Ce fascisme qui (re)vient…

 


Serait-il trop alarmiste de s’inquiéter de la multiplication, dans le champ politico-médiatique, de signes qui sont autant de marqueurs du retour des thèmes d’une idéologie fasciste authentiquement française ? Je citais quelques éléments dans ma dernière chronique, en juillet : généraux en retraite prêts à la guerre civile ; chasse aux sorcières à l’université… Il vient s’y ajouter, on le sait, la promotion effarante d’un certain Zemmour, caudillo au petit pied et créature médiatique de l’empire Bolloré. On ne peut que remarquer dans ce phénomène la filiation avec ce qui a été le fascisme français.
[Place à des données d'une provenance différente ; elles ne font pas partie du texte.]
U6 snRNA (adenine-(43)-N(6))-methyltransferase activity (GO:0120048)
Homo sapiens, miEAA, GO Annotations indirect mature

microRNAs (24):
hsa-miR-193b-3p hsa-miR-6777-3p hsa-miR-1260a hsa-miR-92a-3p hsa-miR-3941 hsa-miR-362-3p hsa-miR-4643 hsa-miR-1260b hsa-miR-3156-3p hsa-miR-423-3p hsa-miR-603 hsa-miR-4436b-5p hsa-miR-3119 hsa-miR-26b-5p hsa-miR-876-5p hsa-miR-188-3p hsa-miR-3692-3p hsa-miR-329-3p hsa-miR-3167 hsa-miR-627-3p hsa-miR-8485 hsa-miR-587 hsa-miR-6509-3p hsa-miR-1178-3p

Car il y a bien eu un fascisme français ainsi que l’ a amplement démontré le grand historien israélien Zeev Sternhell malgré les hauts cris d’une historiographie dominante (Milza, Jeanneney, Winock, Bernstein, Julliard…) pathétiquement confite dans la médiocrité et le refus de l’évidence… Il y a bien une continuité qui part de l’antidreyfusisme des années 1890, passe par les organisations fascistes des années 30 (La Rocque, Doriot…) puis la « divine surprise » du pétainisme pour déboucher aujourd’hui sur ce qu’on aimerait considérer, selon la formule de Marx, comme une farce ne faisant que répéter ce qui fut une tragédie.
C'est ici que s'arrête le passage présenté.